Mercury said:
Why shouln't raid drivers work too?
The only requirement is surely that the drivers are in the list of
installable drivers when windows gets to the point of needing them - as
per any other raid drivers.
This is certainly 1 step further than a standard slip stream cd, but
should be straight forward as the floppy image used is very consistent IE
inf, cat, sys files to merge into the OS CD at the right point with
perhaps a little text editing in the stock inf files off the cd.
A quick google for 'slipstream raid drivers' yields this:
http://greenmachine.msfnhosting.com/READING/addraid.htm
or
http://www.msfn.org/board/index.php?showtopic=27674&st=30
part way down.
does it work?
When installing Windows from scratch the first prompt is "Hit F6 to load
third party SCSI or RAID drivers". This happens way before the GUI takes
over.
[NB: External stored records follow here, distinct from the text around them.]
Gene list: LONP2
Species: Homo sapiens
Database: Harmonizome dataset Pathway Commons Protein-Protein Interactions
Description: lon peptidase 2, peroxisomal.  (NCBI Entrez Gene Database, 83752)
Link: http://www.ncbi.nlm.nih.gov/gene/83752
Set type: interacting protein
Association: protein-protein associations from low-throughput or high-throughput protein-protein interaction data
Measurement: association by data aggregation

Genes (60):
ACAD11, ACOT8, ACOX1, AGPS, AMOT, AMOTL1, ATG13, BAG3, CAT, CRAT, DECR2, DHRS4, DLG1, DYNLL1, DYNLL2, ECH1, ECI2, EHHADH, ELAVL1, FOXK1, FOXK2, GNPAT, GSTK1, HACL1, HSBP1,
HSD17B4, HSDL2, LIN7A, LIN7C, MAP4, MPDZ, MPP7, NEDD4L, NF2, NFS1, NIN, PALS1, PECR, PEX10, PEX12, PEX13, PEX14, PEX2, PEX5, PEX7, PLK1, PTGR3, RB1CC1, SCLT1, SCP2,
SH3GL1, SMCR8, TRIM33, TYSND1, UBC, UIMC1, ULK1, WASHC3, WWOX, YAP1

Now I may be a bit off with the phrase, but, that is when you load
your disk drivers. And if you don't have them on the floppy, the install
will error out and you'll be back to square one.
Now the two links you gave show an unattended install where the floppy
contains a pointer to the cd to load the drivers. I've done unattended
installs, but never with RAID. From what I see it works. But, for the vast
majority of users, creating an unattended install file, especially one that
loads third party drivers is overkill for people that install an OS maybe
once or twice a year. Think about it, do you want to sit around all day
answering prompts to install Windows? I surely don't. That is what makes
unattended installs on multiple machines efficient.
If I go with the thought, it may be nice to have a cd with all the drivers
for each machine I own. Or install the OS with all the drivers and ghost the
machine. Then you get into sysprep, but that is another topic for another
day.
For a really nice slipstream all-in-one app check out
http://www.autopatcher.com/autostreamer.html .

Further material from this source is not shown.